До операции все обследованные пациенты, кроме больного Р005, были полностью ориентированы во времени, пространстве и собственной личности. Выполнение полноценного обследования пациента P005 был затруднительно из-за языкового барьера.

Когнитивные функции пациентов оценивались совокупно по шкалам МоКА, ФАБ, и батареи тестов А.Р. Лурия. Критерием исключения было наличие среднетяжелых и тяжелых когнитивных нарушений: меньше 26 баллов по шкале МоКА, менее 12 баллов по ФАБ и наличие умеренного или выраженного дефицита сенсорных и моторных компонентов речи согласно результатам батареи тестов А.Р. Лурия. По данным МоКА когнитивная сфера у всех пациентов соответствовала нормативным значениям (среднее значение – 28.2). По данным ФАБ, легкие когнитивные нарушения выявлены у двух из десяти пациентов (среднее значение – 13.5); у остальных какие-либо нарушения выявлены не были. Согласно результатам нейропсихологического обследования, у трех пациентов был выявлен легкий дефицит сенсорных компонентов, у двух пациентов – незначительный дефицит моторных компонентов речи.

Стимулы

В ходе нейропсихологического обследования было выбрано наиболее актуальное и частотное произношение имени каждого пациента. Помимо этого, были выделены и исключены значимые для больного имена (близкие родственники, друзья и др.), а подбор контрольного имени (другое имя) осуществлялся с учетом сходства звучания и длительности своего и чужого имени. Все стимулы были получены в ходе аудиозаписи голоса диктора (одного и того же носителя русского языка). Стимуляция осуществлялась при помощи программы “Presentation” (Neurobehavioral Systems, Inc., США) через наушники Neurosoft TDH-39. Все стимулы обрабатывались в программе WaveLab 10 (Steinberg) и выравнивались по средней частоте и громкости. Последний тип стимула – шум – был сгенерирован с помощью интерфейса Matlab на основе звука собственного имени (мы применили функцию розового шума с мощностью шума (дБ) и фильтром высоты тона (Гц), соответствующими звуку собственного имени (см. табл. 3)).

Таблица 3.  

Физические характеристики предъявляемых звуков (порог вычисления средней громкости – 50 дБ) Table 3.  Physical characteristics of the sounds presented (the threshold for calculating the average volume is 50 dB)

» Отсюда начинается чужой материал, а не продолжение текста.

Enzymes curated in Swiss-Prot (66 proteins, 66 organisms):
- Aeropyrum pernix (strain ATCC 700893 / DSM 11879 / JCM 9820 / NBRC 100138 / K1): APE_0621.1, Geranylgeranylglyceryl phosphate synthase (Q9YEF5; experimental; PMID:24684232)
- Archaeoglobus fulgidus (strain ATCC 49558 / DSM 4304 / JCM 9628 / NBRC 100126 / VC-16): AF_0403, Geranylgeranylglyceryl phosphate synthase (O29844; experimental; PMID:16377641, PMID:19558961, PMID:21761520, PMID:24684232)
- Chitinophaga pinensis (strain ATCC 43595 / DSM 2588 / LMG 13176 / NBRC 15968 / NCIMB 11800 / UQM 2034): Cpin_0373, Geranylgeranylglyceryl phosphate synthase (C7PEQ0; experimental; PMID:24684232)
- Flavobacterium johnsoniae (strain ATCC 17061 / DSM 2064 / JCM 8514 / BCRC 14874 / CCUG 350202 / NBRC 14942 / NCIMB 11054 / UW101) (Cytophaga johnsonae): Fjoh_1584, Geranylgeranylglyceryl phosphate synthase (A5FJK8; experimental; PMID:24684232)
- Halobacterium salinarum (strain ATCC 29341 / DSM 671 / R1): OE_1398R, Geranylgeranylglyceryl phosphate synthase (B0R2Z3; experimental; PMID:24684232)
- Methanococcus maripaludis (strain C7 / ATCC BAA-1331): MmarC7_1004, Geranylgeranylglyceryl phosphate synthase (A6VHZ5; experimental; PMID:25219966)
- Methanothermobacter marburgensis (strain ATCC BAA-927 / DSM 2133 / JCM 14651 / NBRC 100331 / OCM 82 / Marburg) (Methanobacterium thermoautotrophicum): MTBMA_c09410, Geranylgeranylglyceryl phosphate synthase (P0C882; experimental; PMID:11732904)
- Methanothermobacter thermautotrophicus (strain ATCC 29096 / DSM 1053 / JCM 10044 / NBRC 100330 / Delta H) (Methanobacterium thermoautotrophicum): MTH_552, Geranylgeranylglyceryl phosphate synthase (O26652; experimental; PMID:24684232)
- Saccharolobus solfataricus (strain ATCC 35092 / DSM 1617 / JCM 11322 / P2) (Sulfolobus solfataricus): SSO0259, Geranylgeranylglyceryl phosphate synthase (Q980N1; experimental; PMID:15356000)
- Spirosoma linguale (strain ATCC 33905 / DSM 74 / LMG 10896 / Claus 1): Slin_5644, Geranylgeranylglyceryl phosphate synthase (D2QS27; experimental; PMID:24684232)
- Thermococcus kodakarensis (strain ATCC BAA-918 / JCM 12380 / KOD1) (Pyrococcus kodakaraensis (strain KOD1)): TK1026, Geranylgeranylglyceryl phosphate synthase (Q5JDY1; experimental; PMID:24684232)
- Thermoplasma acidophilum (strain ATCC 25905 / DSM 1728 / JCM 9062 / NBRC 15155 / AMRC-C165): Ta0995, Geranylgeranylglyceryl phosphate synthase (Q9HJH3; experimental; PMID:12801917, PMID:24684232)
- Zunongwangia profunda (strain DSM 18752 / CCTCC AB 206139 / SM-A87) (Wangia profunda): ZPR_4469, Geranylgeranylglyceryl phosphate synthase (D5BCE4; experimental; PMID:24684232)
- Caldivirga maquilingensis (strain ATCC 700844 / DSM 13496 / JCM 10307 / IC-167): Cmaq_0928, Geranylgeranylglyceryl phosphate synthase (A8MDA4; by sequence model)
- Cenarchaeum symbiosum (strain A): CENSYa_1828, Geranylgeranylglyceryl phosphate synthase (A0RYM1; by sequence model)
- Haloarcula marismortui (strain ATCC 43049 / DSM 3752 / JCM 8966 / VKM B-1809) (Halobacterium marismortui): rrnAC1650, Geranylgeranylglyceryl phosphate synthase (Q5V1N9; by sequence model)
- Halobacterium salinarum (strain ATCC 700922 / JCM 11081 / NRC-1) (Halobacterium halobium): VNG_0252C, Geranylgeranylglyceryl phosphate synthase (Q9HSF8; by sequence model)
- Haloquadratum walsbyi (strain DSM 16790 / HBSQ001): HQ_1269A, Geranylgeranylglyceryl phosphate synthase (Q18KP6; by sequence model)
- Hyperthermus butylicus (strain DSM 5456 / JCM 9403 / PLM1-5): Hbut_0005, Geranylgeranylglyceryl phosphate synthase (A2BIS8; by sequence model)
- Ignicoccus hospitalis (strain KIN4/I / DSM 18386 / JCM 14125): Igni_0425, Geranylgeranylglyceryl phosphate synthase (A8A9K6; by sequence model)
- Korarchaeum cryptofilum (strain OPF8): Kcr_1391, Geranylgeranylglyceryl phosphate synthase (B1L6Q8; by sequence model)
- Metallosphaera sedula (strain ATCC 51363 / DSM 5348 / JCM 9185 / NBRC 15509 / TH2): Msed_2291, Geranylgeranylglyceryl phosphate synthase (A4YJ26; by sequence model)
- Methanobrevibacter smithii (strain ATCC 35061 / DSM 861 / OCM 144 / PS): Msm_0124, Geranylgeranylglyceryl phosphate synthase (A5UJF1; by sequence model)
- Methanocaldococcus jannaschii (strain ATCC 43067 / DSM 2661 / JAL-1 / JCM 10045 / NBRC 100440) (Methanococcus jannaschii): MJ1250, Geranylgeranylglyceryl phosphate synthase (Q58647; by sequence model)
- Methanocella arvoryzae (strain DSM 22066 / NBRC 105507 / MRE50): UNCMA_21970, Geranylgeranylglyceryl phosphate synthase (Q0W6K5; by sequence model)
- Methanococcoides burtonii (strain DSM 6242 / NBRC 107633 / OCM 468 / ACE-M): Mbur_1652, Geranylgeranylglyceryl phosphate synthase (Q12VH4; by sequence model)
- Methanococcus aeolicus (strain ATCC BAA-1280 / DSM 17508 / OCM 812 / Nankai-3): Maeo_1165, Geranylgeranylglyceryl phosphate synthase (A6UW70; by sequence model)
- Methanococcus maripaludis (strain C5 / ATCC BAA-1333): MmarC5_1677, Geranylgeranylglyceryl phosphate synthase (A4G0J0; by sequence model)
- Methanococcus maripaludis (strain C6 / ATCC BAA-1332): MmarC6_0942, Geranylgeranylglyceryl phosphate synthase (A9A8T4; by sequence model)
- Methanococcus maripaludis (strain DSM 14266 / JCM 13030 / NBRC 101832 / S2 / LL): MMP0007, Geranylgeranylglyceryl phosphate synthase (Q6M1A9; by sequence model)
- Methanococcus vannielii (strain ATCC 35089 / DSM 1224 / JCM 13029 / OCM 148 / SB): Mevan_1213, Geranylgeranylglyceryl phosphate synthase (A6URI9; by sequence model)
- Methanocorpusculum labreanum (strain ATCC 43576 / DSM 4855 / Z): Mlab_1138, Geranylgeranylglyceryl phosphate synthase (A2SSK1; by sequence model)
- Methanoculleus marisnigri (strain ATCC 35101 / DSM 1498 / JR1): Memar_0769, Geranylgeranylglyceryl phosphate synthase (A3CTK2; by sequence model)
- Methanopyrus kandleri (strain AV19 / DSM 6324 / JCM 9639 / NBRC 100938): MK0642, Geranylgeranylglyceryl phosphate synthase (Q8TXM0; by sequence model)
- Methanoregula boonei (strain DSM 21154 / JCM 14090 / 6A8): Mboo_0860, Geranylgeranylglyceryl phosphate synthase (A7I6L7; by sequence model)
- Methanosarcina acetivorans (strain ATCC 35395 / DSM 2834 / JCM 12185 / C2A): MA_3969, Geranylgeranylglyceryl phosphate synthase (Q8TJ20; by sequence model)
- Methanosarcina barkeri (strain Fusaro / DSM 804): Mbar_A0675, Geranylgeranylglyceryl phosphate synthase (Q46EN8; by sequence model)
- Methanosarcina mazei (strain ATCC BAA-159 / DSM 3647 / Goe1 / Go1 / JCM 11833 / OCM 88) (Methanosarcina frisia): MM_0943, Geranylgeranylglyceryl phosphate synthase (Q8PYC0; by sequence model)
- Methanosphaera stadtmanae (strain ATCC 43021 / DSM 3091 / JCM 11832 / MCB-3): Msp_1291, Geranylgeranylglyceryl phosphate synthase (Q2NET5; by sequence model)
- Methanosphaerula palustris (strain ATCC BAA-1556 / DSM 19958 / E1-9c): Mpal_1300, Geranylgeranylglyceryl phosphate synthase (B8GHM9; by sequence model)
- Methanospirillum hungatei JF-1 (strain ATCC 27890 / DSM 864 / NBRC 100397 / JF-1): Mhun_1010, Geranylgeranylglyceryl phosphate synthase (Q2FQM4; by sequence model)
- Methanothrix thermoacetophila (strain DSM 6194 / JCM 14653 / NBRC 101360 / PT) (Methanosaeta thermophila): Mthe_1238, Geranylgeranylglyceryl phosphate synthase (A0B8J3; by sequence model)
- Natronomonas pharaonis (strain ATCC 35678 / DSM 2160 / CIP 103997 / JCM 8858 / NBRC 14720 / NCIMB 2260 / Gabara) (Halobacterium pharaonis): NP_1224A, Geranylgeranylglyceryl phosphate synthase (Q3IT31; by sequence model)
- Nitrosopumilus maritimus (strain SCM1): Nmar_1795, Geranylgeranylglyceryl phosphate synthase (A9A3Z1; by sequence model)
- Picrophilus torridus (strain ATCC 700027 / DSM 9790 / JCM 10055 / NBRC 100828 / KAW 2/3): PTO0183, Geranylgeranylglyceryl phosphate synthase (Q6L2N4; by sequence model)
- Pyrobaculum aerophilum (strain ATCC 51768 / DSM 7523 / JCM 9630 / CIP 104966 / NBRC 100827 / IM2): PAE3045, Geranylgeranylglyceryl phosphate synthase (Q8ZTX5; by sequence model)
- Pyrobaculum arsenaticum (strain DSM 13514 / JCM 11321 / PZ6): Pars_1793, Geranylgeranylglyceryl phosphate synthase (A4WLS7; by sequence model)
- Pyrobaculum calidifontis (strain DSM 21063 / JCM 11548 / VA1): Pcal_0985, Geranylgeranylglyceryl phosphate synthase (A3MUU3; by sequence model)
- Pyrobaculum islandicum (strain DSM 4184 / JCM 9189 / GEO3): Pisl_0443, Geranylgeranylglyceryl phosphate synthase (A1RRN9; by sequence model)
- Pyrobaculum neutrophilum (strain DSM 2338 / JCM 9278 / NBRC 100436 / V24Sta) (Thermoproteus neutrophilus): Tneu_1677, Geranylgeranylglyceryl phosphate synthase (B1YAF0; by sequence model)
- Pyrococcus abyssi (strain GE5 / Orsay): PYRAB11090, Geranylgeranylglyceryl phosphate synthase (Q9UZN7; by sequence model)
- Pyrococcus furiosus (strain ATCC 43587 / DSM 3638 / JCM 8422 / Vc1): PF1039, Geranylgeranylglyceryl phosphate synthase (Q8U213; by sequence model)
- Pyrococcus horikoshii (strain ATCC 700860 / DSM 12428 / JCM 9974 / NBRC 100139 / OT-3): PH1124, Geranylgeranylglyceryl phosphate synthase (O58851; by sequence model)
- Saccharolobus islandicus (strain L.S.2.15 / Lassen #1) (Sulfolobus islandicus): LS215_1988, Geranylgeranylglyceryl phosphate synthase (C3MRH0; by sequence model)
- Saccharolobus islandicus (strain M.14.25 / Kamchatka #1) (Sulfolobus islandicus): M1425_1879, Geranylgeranylglyceryl phosphate synthase (C3MY66; by sequence model)
- Saccharolobus islandicus (strain M.16.27) (Sulfolobus islandicus): M1627_1956, Geranylgeranylglyceryl phosphate synthase (C3MZJ5; by sequence model)
- Saccharolobus islandicus (strain M.16.4 / Kamchatka #3) (Sulfolobus islandicus): M164_1886, Geranylgeranylglyceryl phosphate synthase (C4KIS5; by sequence model)
- Saccharolobus islandicus (strain Y.G.57.14 / Yellowstone #1) (Sulfolobus islandicus): YG5714_1955, Geranylgeranylglyceryl phosphate synthase (C3N7L7; by sequence model)
- Saccharolobus islandicus (strain Y.N.15.51 / Yellowstone #2) (Sulfolobus islandicus): YN1551_0965, Geranylgeranylglyceryl phosphate synthase (C3NFV6; by sequence model)
- Staphylothermus marinus (strain ATCC 43588 / DSM 3639 / JCM 9404 / F1): Smar_0993, Geranylgeranylglyceryl phosphate synthase (A3DN81; by sequence model)
- Sulfolobus acidocaldarius (strain ATCC 33909 / DSM 639 / JCM 8929 / NBRC 15157 / NCIMB 11770): Saci_0728, Geranylgeranylglyceryl phosphate synthase (Q4JAS3; by sequence model)
- Sulfurisphaera tokodaii (strain DSM 16993 / JCM 10545 / NBRC 100140 / 7) (Sulfolobus tokodaii): STK_03100, Geranylgeranylglyceryl phosphate synthase (Q975W8; by sequence model)
- Thermococcus gammatolerans (strain DSM 15229 / JCM 11827 / EJ3): TGAM_1175, Geranylgeranylglyceryl phosphate synthase (C5A615; by sequence model)
- Thermococcus sibiricus (strain DSM 12597 / MM 739): TSIB_0683, Geranylgeranylglyceryl phosphate synthase (C6A2A3; by sequence model)
- Thermofilum pendens (strain DSM 2475 / Hrk 5): Tpen_0633, Geranylgeranylglyceryl phosphate synthase (A1RXV6; by sequence model)
- Thermoplasma volcanium (strain ATCC 51530 / DSM 4299 / JCM 9571 / NBRC 15438 / GSS1): TV0745, Geranylgeranylglyceryl phosphate synthase (Q97AR4; by sequence model)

  Длительность, м сек сред. ± ст. откл. Средняя частота, Гц сред. ± ст. откл. Громкость/RMS, дБ сред. ± ст. откл.
Свое имя 588 ± 64 2112 ± 64 –12.7 ± 0.9
Чужое имя 578 ± 49 2104 ± 68 –13.1 ± 0.7
Шум 580 ± 66 2120 ± 51 –12.4 ± 0.6

Процедура исследования

После удаления опухоли, на завершающем этапе операции, для регистрации ЭЭГ устанавливали одноразовый цилиндрический электрод с трехкольцевыми контактами из нержавеющей стали AISI 321 (12Х18Н10Т) (рис. 1 (а)). Прибор изготовлен ООО “Нейроэлект”, Россия. Диаметр электрода 2.7 мм. К дистальному концу направляющих отведений прикрепляли трехкольцевые контакты (два контакта ближе к концу электрода – регистрирующие (D1 и D2), а проксимальный – референтный (R)), шириной 3 мм, на расстоянии 6.5 мм друг от друга. Дистальный конец электрода с двумя записывающими контактами плотно прилегает к стенкам водопровода среднего мозга (рис. 1 (б)). Референтный электрод располагался в третьем или четвертом желудочках и был покрыт хирургической марлей для предотвращения прямого контакта с эпендимальным слоем желудочков. Звуки собственного имени испытуемого, чужое имя и шум предъявлялись с произвольным межстимульным интервалом 1500–2500 мс. Каждый стимул повторялся 35 раз в случайном порядке (рис. 1).

Рис. 1.

Схематическое изображение трех осесимметричных кольцевых контактов на направляющем проводе и его расположение в водопроводе мозга: (а) – схематическое изображение цилиндрического глубинного электрода. Диаметр электрода – 2.7 мм, ширина каждого кольцевого электрода – 3 мм, расстояние между кольцевыми контактами – 6.5 мм. (б)–(в) – положение контактов глубинного электрода относительно структур ствола мозга; D1 – ростральный контакт, D2 – каудальный контакт, R – референтный контакт. SC – верхнее двухолмие. IC – нижнее двухолмие. PG – периакведуктальное серое вещество. Fig. 1. Schematic presentation of three axisymmetric ring contacts on directional lead and its location in the aqueduct: (а) – a schematic presentation of the cylindrical depth electrode. The electrode diameter – 2.7 mm, width of every ring electrode – 3 mm, distance between ring contacts – 6.5 mm. (б)–(в) – position of the depth electrode contacts relative to brainstem structures D1 – rostral contact, D2 – caudal contact, R – reference contact. SC – superior colliculus. IC – inferior colliculus. PG – periaqueductal gray.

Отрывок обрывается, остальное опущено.